Daily Broadside | Bud Light Falls Out of the Top Ten Popular Beers in America

Sorry for being AWOL the last couple of mornings. Family responsibilities kept me busy.

When the experimental Titan submersible went missing a few weeks ago, the whole world felt the tension as rescuers launched a seemingly impossible effort to locate and raise the sub before its air supply ran out. As we all know now, it was a recovery effort from the start, not a rescue, because the Titan experienced an implosion and lay in pieces on the ocean floor.

An implosion is when the external pressure on a container becomes too great and it collapses in on itself.
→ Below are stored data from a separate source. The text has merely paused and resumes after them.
An enzyme

Reaction
- (+)-epi-isozizaene + 4 reduced [2Fe-2S] ferredoxin + 4 H+ + 2 O2 = albaflavenone + 4 oxidized [2Fe-2S] ferredoxin + 3 H2O (overall reaction)
- (1a) (+)-epi-isozizaene + 2 reduced [2Fe-2S] ferredoxin + 2 H+ + O2 = (5S)-albaflavenol + 2 oxidized [2Fe-2S] ferredoxin + H2O
- (1b) (5S)-albaflavenol + 2 reduced [2Fe-2S] ferredoxin + 2 H+ + O2 = albaflavenone + 2 oxidized [2Fe-2S] ferredoxin + 2 H2O
- (2a) (+)-epi-isozizaene + 2 reduced [2Fe-2S] ferredoxin + 2 H+ + O2 = (5R)-albaflavenol + 2 oxidized [2Fe-2S] ferredoxin + H2O
- (2b) (5R)-albaflavenol + 2 reduced [2Fe-2S] ferredoxin + 2 H+ + O2 = albaflavenone + 2 oxidized [2Fe-2S] ferredoxin + 2 H2O

Reactions in KEGG
- (+)-epi-Isozizaene + 4 Reduced [2Fe-2S] ferredoxin + 4 H+ + 2 Oxygen <=> Albaflavenone + 4 Oxidized [2Fe-2S] ferredoxin + 3 H2O (R10072)
- (+)-epi-Isozizaene + 2 Reduced [2Fe-2S] ferredoxin + 2 H+ + Oxygen <=> (5S)-Albaflavenol + 2 Oxidized [2Fe-2S] ferredoxin + H2O (R08851)
- (5S)-Albaflavenol + 2 Reduced [2Fe-2S] ferredoxin + 2 H+ + Oxygen <=> Albaflavenone + 2 Oxidized [2Fe-2S] ferredoxin + 2 H2O (R08852)
- (+)-epi-Isozizaene + 2 Reduced [2Fe-2S] ferredoxin + 2 H+ + Oxygen <=> (5R)-Albaflavenol + 2 Oxidized [2Fe-2S] ferredoxin + H2O (R08853)
- (5R)-Albaflavenol + 2 Reduced [2Fe-2S] ferredoxin + 2 H+ + Oxygen <=> Albaflavenone + 2 Oxidized [2Fe-2S] ferredoxin + 2 H2O (R08854)

Substrates
- (+)-epi-isozizaene; reduced [2Fe-2S] ferredoxin; H+; O2; (5S)-albaflavenol; (5R)-albaflavenol

Products
- albaflavenone; oxidized [2Fe-2S] ferredoxin; H2O; (5S)-albaflavenol; (5R)-albaflavenol

Pathways
- Sesquiterpenoid and triterpenoid biosynthesis (map00909)
- Biosynthesis of secondary metabolites (map01110)

Name of this enzyme: epi-isozizaene 5-monooxygenase
EC 1.14.15.39
Class: Oxidoreductases > Acting on paired donors, with incorporation or reduction of molecular oxygen > With reduced iron-sulfur protein as one donor, and incorporation of one atom of oxygen into the other donor
Systematic name: (+)-epi-isozizaene,reduced-ferredoxin:oxygen oxidoreductase (5-hydroxylating)
Also called: CYP170A1

Comment
- This cytochrome-P-450 enzyme, from the soil-dwelling bacterium Streptomyces coelicolor A3(2), catalyses two sequential allylic oxidation reactions. The substrate epi-isozizaene, which is formed by the action of EC 4.2.3.37, epi-isozizaene synthase, is first oxidized to yield the epimeric intermediates (5R)-albaflavenol and (5S)-albaflavenol, which can be further oxidized to yield the sesquiterpenoid antibiotic albaflavenone.

Orthologs
- epi-isozizaene 5-monooxygenase / beta-farnesene synthase (CYP170A, K12645)

History
- EC 1.14.15.39 created 2008 as EC 1.14.13.106, transferred 2021 to EC 1.14.15.39

References
- Zhao B et al. Biosynthesis of the sesquiterpene antibiotic albaflavenone in Streptomyces coelicolor A3(2). J Biol Chem 283:8183-9 (2008) PMID:18234666
Reaction: NAD+ + 3alpha,7alpha,24-Trihydroxy-5beta-cholestanoyl-CoA <-> NADH + H+ + 3alpha,7alpha-Dihydroxy-5beta-24-oxocholestanoyl-CoA (SABIO-RK)
Relations of Homo sapiens SLC2A4 in Recon X, through Pathway Commons
Pathway Commons derived these pairs by rule from the database's reactions. Any PMIDs belong to those reactions, and may not test the pair.

SLC2A4 catalyses a step that follows the step catalysed by AMY1A [PMID 385176, 890964, 1701966, 2182619, 2656669, 3103217 and 26 more]; AMY1B [PMID 385176, 890964, 1701966, 2182619, 2656669, 3103217 and 26 more]; AMY1C [PMID 385176, 890964, 1701966, 2182619, 2656669, 3103217 and 26 more]; AMY2A [PMID 385176, 890964, 1701966, 2182619, 2656669, 3103217 and 26 more]; AMY2B [PMID 385176, 890964, 1701966, 2182619, 2656669, 3103217 and 26 more]; CYBRD1 [PMID 2656669, 3170580, 8504756, 9230074, 10421229, 11230685 and 3 more]; DBH [PMID 2656669, 3170580, 8504756, 9230074, 10421229, 12750891 and 1 more]; FASN [PMID 1701966, 2182619, 2656669, 3103217, 3109378, 3170580 and 24 more]; GANC [PMID 1701966, 2182619, 2656669, 3103217, 3170580, 3399500 and 25 more]; GBA1 [PMID 1701966, 2182619, 2656669, 3103217, 3170580, 3399500 and 24 more]; LCT [PMID 1701966, 1756912, 1918382, 2182619, 2656669, 3103217 and 53 more]; LYZL1 [PMID 385176, 890964, 1701966, 2182619, 2656669, 3103217 and 26 more]; MGAM [PMID 1560017, 1701966, 1756912, 1918382, 2182619, 2656669 and 50 more]; MOXD1 [PMID 2656669, 3170580, 8504756, 9230074, 10421229, 12750891 and 1 more]; PGGHG [PMID 1701966, 2182619, 2656669, 3103217, 3170580, 3399500 and 23 more]; PYGB [PMID 1701966, 2182619, 2656669, 3103217, 3170580, 3346228 and 24 more]; PYGL [PMID 1701966, 2182619, 2656669, 3103217, 3170580, 3346228 and 24 more]; PYGM [PMID 1701966, 2182619, 2656669, 3103217, 3170580, 3346228 and 24 more]; SI [PMID 807575, 1560017, 1701966, 1756912, 1918382, 2182619 and 55 more]; SLC2A1 [PMID 1701966, 2182619, 2656669, 3103217, 3170580, 3399500 and 24 more]; SLC3A1 [PMID 1701966, 2182619, 2656669, 3103217, 3170580, 3399500 and 23 more]; SLC3A2 [PMID 1701966, 2182619, 2656669, 3103217, 3170580, 3399500 and 23 more]; SLC5A1 [PMID 1701966, 2182619, 2656669, 3103217, 3170580, 3399500 and 25 more]; SLC5A10 [PMID 1372904, 1415574, 1701966, 2182619, 2656669, 3103217 and 32 more]; SLC5A12 [PMID 1372904, 1415574, 1701966, 2182619, 2656669, 3103217 and 32 more].
SLC2A4 catalyses a step that follows the step catalysed by SLC5A2 [PMID 1372904, 1415574, 1701966, 2182619, 2656669, 3103217 and 32 more]; SLC5A3 [PMID 1372904, 1415574, 1701966, 2182619, 2656669, 3103217 and 32 more]; SLC5A9 [PMID 1372904, 1415574, 1701966, 2182619, 2656669, 3103217 and 32 more]; SLC7A9 [PMID 1701966, 2182619, 2656669, 3103217, 3170580, 3399500 and 23 more]; TREH [PMID 1697585, 1701966, 1756912, 1918382, 2182619, 2656669 and 53 more].
SLC2A4 catalyses a step that precedes the step catalysed by ACO1 [PMID 1701966, 2182619, 2656669, 3103217, 3170580, 3399500 and 27 more]; ACO2 [PMID 1701966, 2182619, 2656669, 3103217, 3170580, 3399500 and 27 more]; ACSL1 [PMID 1701966, 2182619, 2656669, 3103217, 3170580, 3399500 and 27 more]; ACSL3 [PMID 1701966, 2182619, 2656669, 3103217, 3170580, 3399500 and 27 more]; ACSL4 [PMID 1701966, 2182619, 2656669, 3103217, 3170580, 3399500 and 27 more]; ACSL5 [PMID 1701966, 2182619, 2656669, 3103217, 3170580, 3399500 and 27 more]; AKR1A1 [PMID 1701966, 2182619, 2656669, 3103217, 3170580, 3399500 and 25 more]; AKR1B1 [PMID 1420136, 1701966, 1756912, 1918382, 2112546, 2182619 and 54 more]; AKR7A2 [PMID 1701966, 2182619, 2656669, 3103217, 3170580, 3399500 and 25 more]; AMY1A [PMID 385176, 890964, 1701966, 2182619, 2656669, 3103217 and 26 more]; AMY1B [PMID 385176, 890964, 1701966, 2182619, 2656669, 3103217 and 26 more]; AMY1C [PMID 385176, 890964, 1701966, 2182619, 2656669, 3103217 and 26 more]; AMY2A [PMID 385176, 890964, 1701966, 2182619, 2656669, 3103217 and 26 more]; AMY2B [PMID 385176, 890964, 1701966, 2182619, 2656669, 3103217 and 26 more]; FASN [PMID 1701966, 2182619, 2656669, 3103217, 3109378, 3170580 and 24 more]; GLRX [PMID 2656669, 3170580, 8504756, 9230074, 10421229, 11297543 and 2 more]; HK1 [PMID 1701966, 1756912, 1871135, 1918382, 2182619, 2656669 and 56 more]; HK2 [PMID 1701966, 1756912, 1871135, 1918382, 2182619, 2656669 and 54 more]; HK3 [PMID 1701966, 1756912, 1871135, 1918382, 2182619, 2656669 and 54 more]; HKDC1 [PMID 1701966, 1756912, 1871135, 1918382, 2182619, 2656669 and 54 more]; LYZL1 [PMID 385176, 890964, 1701966, 2182619, 2656669, 3103217 and 26 more]; SLC27A2 [PMID 1701966, 2182619, 2656669, 3103217, 3170580, 3399500 and 27 more]; SLC2A1 [PMID 1701966, 1756912, 1918382, 2182619, 2656669, 3103217 and 48 more]; SLC5A1 [PMID 1701966, 2182619, 2656669, 3103217, 3170580, 3399500 and 25 more]; SLC5A10 [PMID 1372904, 1415574, 1701966, 2182619, 2656669, 3103217 and 32 more].
SLC2A4 catalyses a step that precedes the step catalysed by SLC5A12 [PMID 1372904, 1415574, 1701966, 2182619, 2656669, 3103217 and 32 more]; SLC5A2 [PMID 1372904, 1415574, 1701966, 2182619, 2656669, 3103217 and 32 more]; SLC5A3 [PMID 1372904, 1415574, 1701966, 2182619, 2656669, 3103217 and 32 more]; SLC5A9 [PMID 1372904, 1415574, 1701966, 2182619, 2656669, 3103217 and 32 more].
SLC2A4 controls transport of the chemical D-glucopyranose [PMID 1701966, 2182619, 2656669, 3103217, 3170580, 3399500 and 23 more]; D-glucosamine [PMID 1701966, 2182619, 2656669, 3103217, 3399500, 3839598 and 5 more]; dehydroascorbide(1-) [PMID 2656669, 3170580, 8504756, 9230074, 10421229, 12750891 and 1 more].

I like the way this article states it: “a phenomenon experienced by an object when the external pressure becomes so high that it manages to overcome the resistance of the vessel’s body.”

The Titan saga, tragic as it is, reminds me of what is happening to Bud Light right now.

Bud Light is no longer one of America’s 10 most popular beers following months of a boycott over its partnership with a transgender influencer, according to a YouGov survey.

The survey, which measures popular opinion on beers, found that Bud Light fell from the list of Americans’ top 10 favorite beers. The poll, which surveyed Americans during the second quarter of 2023, found the percentage of people who “like” the beer hasn’t changed and still sits at 42 percent, but the percentage of those who like rival drinks soared. Guinness, Corona, and Heineken ranked as the three most-liked beers in 2023. They clocked approval ratings of 58 percent, 53 percent, and 51 percent, respectively.

Bud Light has also lost its position as America’s top-selling beer. In addition, parent company Anheuser-Busch’s market cap has fallen by $20 billion.

As if that weren’t enough, the company can’t even give it away. Besides that, Costco, the warehouse discount retailer, has marked Bud Light with its dreaded “Death Star” — an asterisk on their pricing signs.

It’s the logo that Costco shoppers dread: when the “Death Star” appears next to their favorite item, indicating that the discount retail giant won’t restock once current inventory has sold out. Just this year, the Death Star has appeared on Filthy brand blue cheese olives, Kinder’s organic toasted onion dip mix, and Jonny Pops chocolate dipped strawberry pops.

Now the Death Star has been spotted adorning the price signs for Bud Light, which was the most popular beer in America back in the olden days of […checks notes…] a couple months ago.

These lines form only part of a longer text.